多くの難民は “キャンプ” や放置された古い建物に隔離され社会から絶縁されていることが多いのが実情だ。
しかし、グランドホテルでは部屋もとてもシンプルだが “通常のメタル製の2段ベッド” などよりもいい家具を提供している。また、希望する者は自分の部屋をアーティスティックに装飾することも可能だとか。ある程度の個人のプライバシーと自立が尊重された環境のなかで共生することが配慮されているようだ。更にライフスタイルがソーシャルスカルプチャーというキーワードの元に積極的にコミュニティーに参加して行けることを理想としている。

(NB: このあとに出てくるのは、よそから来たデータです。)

Organism: Homo sapiens
Source: Enrichr library TISSUES Curated 2025
Set type: genes or proteins expressed in a tissue or cell type
Resource: https://tissues.jensenlab.org/Search

Genes (49):
ABI1 ACE ADD2 AKAP12 AKR1B10 ANGPT2 ANXA2 ARL4A BMAL2 CCN2 CFLAR CHST1 CHST2 DGKE ECE1 ECSCR EMCN ESM1 FADD FAM124B FIBP FN1 HERPUD1 JAG1 KCNIP2
MYLK NDOR1 NDRG1 NDST1 P4HA3 PDE4D PLTP POLI RIPK1 RORA S1PR1 SCARF1 SELE SKIL SMAD7 STYX TBXA2R TNFAIP2 TNFRSF25 TXNDC17 VCAM1 VWF ZNF71 ZRANB1

Set: UMBILICAL VEIN ENDOTHELIAL CELL
# Temporal lobe calcification

Organism: Homo sapiens
Source: Human Phenotype Ontology gene annotations

The presence of calcium deposition within the temporal lobe of the brain.

Genes with this phenotype in their diseases (1):
- ECM1 (extracellular matrix protein 1): lipoid proteinosis (OMIM:247100, 3/10)

Identifier: HP:0034293
Parent terms: is a Cerebral calcification
# ZNF668 (zinc finger protein 668)

Organism: Homo sapiens
Source: ChEA3 tissue library, breast
Content: genes co-expressed with the factor in samples of this tissue

Co-expressed genes (300):
ADAT3, RBM10, RNF126, KLF16, CD2BP2, FBXL19, LSM7, NDUFS8, NFKBIL1, NAB2, CCDC61, AAAS, RPUSD1, RBM42, USF2, GGT7, SIRT6, HROB, KCNG2, SSU72L6, SSNA1, RP11-735A19.2, MPND, KATNB1, IFITM5,
SIGLEC7, ZNF205, WRAP53, RP1-142F18.2, RP11-456N14.6, OR4C2P, MTCO2P6, GPR45, MIPEPP2, RP11-147B8.1, OR5D3, HSPD1P14, RPS15AP7, AC008173.1, RP11-432M8.1, MTND6P1, RP11-703P11.1, RPA2P2, OR10J1, PIGPP2, OR4S2, GAPDHP34, DLG4, RP11-468N14.6, OR4C50P,
OR13C7, OR10AB1P, ULBP3, OR7G15P, OR7G3, AMELY, RP1-127L4.10, CIMIP7, PRSS58, RP11-30P21.2, DOHH, COX6CP2, TSSC4, C11orf42, OR4D2, MT1JP, RTL1, LHX5, OR52Z1, RP11-548K12.12, DNAJC19P9, GPR6, MIX23P2, CTD-2533K21.3, OR2AT2P,
CTD-2620I22.2, FDPSP6, ATG3P1, TPM3P3, OR2M7, FOXB2, RP11-125H8.1, OR9M1P, OR2AM1P, OR52H2P, SLCO3A1, OR2S2, KCNJ18, PTTG2, RPS23P1, RP11-178D12.2, RP11-40H19.1, OR8T1P, IGLV8OR8-1, C16orf90, HK2P1, ATXN7L2, ABHD17AP4, RP11-611O2.2, RP11-558F24.2,
UBQLN3, RBM22P12, GPS1, RP11-235D19.4, AC006026.9, RP11-308N19.5, RCVRN, BTF3P11, CCDC70, OR7E148P, RP11-548K12.13, RP11-494M8.1, OR1L6, RP11-632K21.3, SLC52A2, DUSP26, BMS1P21, OR11H4, POLD1, RBM17P3, OR2F1, TSKS, OR4D1, TBL3, PITPNM2,
SPATA2L, CTNND2, OR10J3, SOX30, OR10J8P, OR2T34, AP004289.2, ARHGDIA, OR3A1, KCTD8, RP11-384B12.2, ZNHIT2, RP11-747I9.1, OR4D7P, FSHB, ZSWIM9, CYP26A1, NYAP1, HMX3, SLC16A6P1, ZNF282, CFAP65, RP11-560I19.2, RNF157, ENO4,
ZNF787, FBXW5, SCAF1, TRPM2, RP11-265B8.5, CTU2, KDM4E, TAAR8, COPE, TGFB1, SLC10A4, OR7C2, RP11-306K13.1, GJA8, C22orf31, CACNA1I, OR1J1, SMG5, DUX4L4, C1QL4, CTD-2613O8.1, RP11-368M16.10, LRFN1, OR2D2, OR7A3P,
CACYBPP1, NOC4L, AC005559.3, OR52N4, SLC35H1, CNGA2, ZNF736P9Y, CH507-210P18.3, JOSD2, KCNQ4, NPM1P10, IRF2BP1, CCDC60, RP11-452K12.6, PGAP6, C8orf58, CTD-2054N24.1, WDR24, WDR18, MRPS11P1, RPSAP44, CTD-2270N23.1, FAM27E3, HNRNPCP3, BRMS1,
RPL7P34, METTL26, MRPL28, ZNF653, RABEPKP1, ISL2, EEF1A1P32, SPATC1, MPG, NELFB, BCL7C, KLF7P1, ARMC12, CTD-2290P7.1, GTF3AP1, SIGLEC17P, TBC1D10B, RP11-973N13.2, AC108938.5, OR52U1P, CCDC134, PGAM2, CHPF, NRXN1, RP11-69L16.5,
FAM186B, RP11-173G21.1, ZNF768, SPRR2B, CAMKV, OR52K3P, SLC25A10, MCRIP2, AP1B1P1, EEF1A1P33, DDX49, NCDN, TTC9B, FEV, ABHD16B, NDFIP1P1, NCLN, DAPK3, HNRNPCP7, ANTKMT, DMAC2, RAB40C, TMEM250, ASIC5, CRYBA1,
PHPT1, SLC4A2, SF3B4, SLC33A2, AC092573.2, GIPC1, GRIN2D, PWWP2B, FAM234A, MAPKAPK3, ZFPM1, ADRM1, PHF2, NAP1L5, STK11, SF3A2, TCF3, OR10J2P, ACOD1, PSEN2, CPTP, SARS2, YDJC, OXLD1, HPS6,
THAP8, B3GAT3, METTL13, ZNF524, BRD7P2, AC115115.4, TAF6L, ZFPL1, UNC45A, SOX14, DHX37, PAM16, SPINDOC, FAM174C, FPGS, SH3GL1, PAXX, STUB1, SAMD1, TRAV13-2, NPM1P17, ATAD3A, VEZF1P1, FBXW9, NUDT18
Gene set: HSP42
Organism: Saccharomyces cerevisiae
Source: YeastEnrichr library PPI Hubs BioGRID 2018
Set type: interaction partners of the named gene

Genes (83):
ACO1 ADA2 ATG34 BANP BAT2 BNI1 BTN2 CCDC36 CCR4 CDC14 CSE4 CYM1 DBF2 DHH1 DMRTB1 DUN1 EST1 FES1 FUS3 GLN1 GPRASP2 HEK2 HHT1 HHT2 HSP104
HSP42 HSP82 LAS17 LSM12 MCA1 MDFI MLC1 MMS22 NAB2 NOC4 NTH2 ORC1 PEX11 PEX14 PLSCR1 POR1 PRP43 PUF3 RAP1 RCK2 REA1 RFC5 RPA135 RPB2 RPC82
RPN8 RSP5 SAC6 SAM50 SBP1 SGT2 SIS1 SMT3 SPO12 SPT10 SPT21 SPT7 SRS2 SSA2 SSB1 SSC1 SSE1 SSE2 STH1 SUP35 TADA2A TAF5 TAT1 TIF4631 TOM1
TSL1 TUB2 UBC UBP15 UBXN11 URA2 VAM6 VID24
Gene list: cpt2
Species: Homo sapiens
Database: Harmonizome dataset GeneRIF Biological Term Annotations
Description: carnitine palmitoyltransferase 2. The protein encoded by this gene is a nuclear protein which is transported to the mitochondrial inner membrane. Together with carnitine palmitoyltransferase I, the encoded protein oxidizes long-chain fatty acids in the mitochondria. Defects in this gene are associated with mitochondrial long-chain fatty-acid (LCFA) oxidation disorders. [provided by RefSeq, Jul 2008] (NCBI Entrez Gene Database, 1376)
Set type: biological term
Association: gene-biological term associations from literature-supported statements describing functions of genes
Measurement: association by literature curation

Genes (7):
- ACADVL (acyl-CoA dehydrogenase very long chain)
- ACAD9 (acyl-CoA dehydrogenase family member 9)
- CROT (carnitine O-octanoyltransferase)
- CPT2 (carnitine palmitoyltransferase 2)
- SLC25A20 (solute carrier family 25 member 20)
- CRAT (carnitine O-acetyltransferase)
- CPT1A (carnitine palmitoyltransferase 1A)
CIMIP4 (Homo sapiens): relations recorded in curated interaction databases

CIMIP4 interacts with ATE1 (IntAct/BioGRID) [PMID 26186194, 28514442, 33961781]; CARD9 (IntAct/BioGRID) [PMID 32296183]; CARM1 (IntAct/BioGRID) [PMID 26186194, 28514442, 33961781]; CCHCR1 (IntAct/BioGRID) [PMID 32296183]; CRX (IntAct/BioGRID) [PMID 32296183]; KRT31 (IntAct/BioGRID) [PMID 32296183]; LRRK1 (IntAct/BioGRID) [PMID 24947832, 29513927]; LRRK2 (IntAct) [PMID 24947832]; MAD1L1 (IntAct/BioGRID) [PMID 32296183]; MAN2C1 (IntAct/BioGRID) [PMID 26186194, 28514442, 33961781]; MEOX1 (IntAct/BioGRID) [PMID 32296183]; RAD23A (BioGRID) [PMID 33961781]; RTL9 (IntAct/BioGRID) [PMID 28514442]; TRIM23 (IntAct/BioGRID) [PMID 32296183]; TRIM27 (IntAct/BioGRID) [PMID 32296183]; UBR2 (IntAct/BioGRID) [PMID 26186194, 28514442, 33961781]; YWHAE (BioGRID) [PMID 26186194]; YWHAG (IntAct/BioGRID) [PMID 28514442, 33961781]; YWHAZ (IntAct/BioGRID) [PMID 28514442].
Gene set: UDP-glycosyltransferase activity (GO:0008194)
Species: Danio rerio
Database: FishEnrichr library GO Molecular Function 2018
Set type: genes annotated to a Gene Ontology molecular function

Genes (63):
b3glcta, ugt1ab, b3gnt2a, ugt5d1, ugt2a5, ugt5a1, ugt5a5, LOC100333524, b3galt2, mgat1a, b3gnt5a, ugt5c1, si:dkey-160o24, ugt1b1, large1, b3gnt2b, ugt5f1, ugt1b2, ugt5a4, ugt5b2, large2, b3gnt7, ugt5g2, mfng, b3gnt5b,
si:ch73-195i19, LOC100537407, has2, ugt2b6, b3galt1b, ugt5c2, b3galt11, has3, pomgnt2, ugt5e1, ugt5g1, gxylt1b, b3gnt3.4, ugt5c3, ugt2b3, b3galt4, poglut1, b3galnt2, ugt1b7, b4gat1, b3glctb, si:dkey-175m17, ugt2a4, has1, b3galt10.1,
ugt1b4, b3gnt7l, b3gnt2l, ugt1a4, ugt1a7, ugt1a1, mgat1b, lfng, rfng, b3gnt9, b3galt6, b3galt1a, ugt8
Disease: lymphoproliferative syndrome
Species: Homo sapiens
Database: Rat Genome Database disease ontology annotations
Description: A primary immunodeficiency disease characterized by immune dysregulation typically after viral infection, usually associated with Epstein-Barr viral infection.
Identifier: DOID:0060704
Synonyms: combined immunodeficiency due to ITK deficiency; Duncan's syndrome; Duncan disease; EBVS; Epstein Barr Virus Induced Lymphoproliferative Disease In Males; Epstein Barr Virus Infection, Familial Fatal
Parent terms: is a primary immunodeficiency disease; is a lymphatic system disease; is a Immunoproliferative Disorders
Child terms with annotated genes: lymphoma (1786); X-linked lymphoproliferative syndrome 1 (1); X-linked lymphoproliferative syndrome 2 (1); lymphoproliferative syndrome 1 (1); lymphoproliferative syndrome 2 (2); lymphoplasmacytic lymphoma (7); X-linked immunodeficiency with magnesium defect, Epstein-Barr virus infection, and neoplasia (1); Castleman disease (8); sarcoidosis (65); agammaglobulinemia (56); plasmacytoma (6); autoimmune lymphoproliferative syndrome (9); infectious mononucleosis (8); Granuloma (32); Macrophage Activation Syndrome (3); Tumor Lysis Syndrome (1); Immunoblastic Lymphadenopathy (4); Lymphangiomyoma (19); NATURAL KILLER CELL ENTEROPATHY (13); Lymphoproliferative Syndrome 3 (1); multiple myeloma (168)
Further genes annotated only to more specific terms: 1890
Evidence codes: EXP inferred from experiment; IAGP association of genotype and phenotype; IEP expression pattern; ISO sequence orthology

Genes annotated directly (19):
- B2M (beta-2-microglobulin): IEP PMID:9067691; ISO PMID:16282467
- CCL22 (C-C motif chemokine ligand 22): EXP from CTD PMID:35534561
- CTLA4 (cytotoxic T-lymphocyte associated protein 4): IAGP from ClinVar PMID:25741868
- FAS (Fas cell surface death receptor): IAGP from ClinVar PMID:18948840; IAGP from ClinVar PMID:25741868; ISO PMID:15148335 | susceptibility, IAGP PMID:7539157
- FLT3 (fms related receptor tyrosine kinase 3): ISO PMID:15718420
- IFNG (interferon gamma): EXP from CTD PMID:22617429
- IL17A (interleukin 17A): EXP from CTD PMID:22617429
- KIR3DS1 (killer cell immunoglobulin like receptor, three Ig domains and short cytoplasmic tail 1): susceptibility, IAGP PMID:25700262
- KLRK1 (killer cell lectin like receptor K1): disease progression, IEP PMID:22105417
- NCR1 (natural cytotoxicity triggering receptor 1): disease progression, IEP PMID:22105417
- PIK3CD (phosphatidylinositol-4,5-bisphosphate 3-kinase catalytic subunit delta): IAGP from ClinVar PMID:24165795
- PLAA (phospholipase A2 activating protein): IAGP from ClinVar PMID:16199547
- SH2D1A (SH2 domain containing 1A): EXP from CTD PMID:10229804; IAGP from ClinVar PMID:10898506; IAGP from ClinVar PMID:11049992; 3 more
- SLC11A1 (solute carrier family 11 member 1): IAGP PMID:16734634
- STAT3 (signal transducer and activator of transcription 3): IAGP PMID:22859607
- TAP2 (transporter 2, ATP binding cassette subfamily B member): susceptibility, IAGP PMID:10560675
- TBCE (tubulin folding cofactor E): IAGP from ClinVar PMID:16199547
- UNG (uracil DNA glycosylase): IAGP from ClinVar PMID:25741868
- XIAP (X-linked inhibitor of apoptosis): EXP from CTD
Organism: Sus scrofa
Source: Gene Ontology annotations
Aspect: biological process
Evidence codes: IEA electronic annotation; ISS sequence or structural similarity

Genes annotated directly (2):
- TAF5L (TATA-box binding protein associated factor 5 like): involved in, IEA
- MYC (MYC proto-oncogene, bHLH transcription factor): involved in, ISS

Further genes annotated to more specific terms (2):
TP63, LBH

GO term: regulation of somatic stem cell population maintenance
Any process that modulates the frequency, rate or extent of somatic stem cell population maintenance.
Identifier: GO:1904672
Parent terms: is a regulation of stem cell population maintenance
Regulates: regulates somatic stem cell population maintenance
Child terms with annotated genes: positive regulation of somatic stem cell population maintenance (2)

また、ソーシャル・スカルプチャーというコンセプトは、施設の装飾やアップサイクリングなどのモノとしてカタチを取るだけではない。例えば、宿泊した旅行者や訪れる地域住民などが利用できるホテルのカフェでは “オープンプライス”方式が採用されている。これは利用者が代金を自分で決めるという形式だ。一般通念的な “価格” と “価値” という事柄に対して新しい気づきを提案すること自体が利用者も参加するアートである、という考え方も含まれているのだ。

現在、ホテルとしての営業はまだ始まっていないが、関係者のご好意で営業前のホテルに滞在することができた。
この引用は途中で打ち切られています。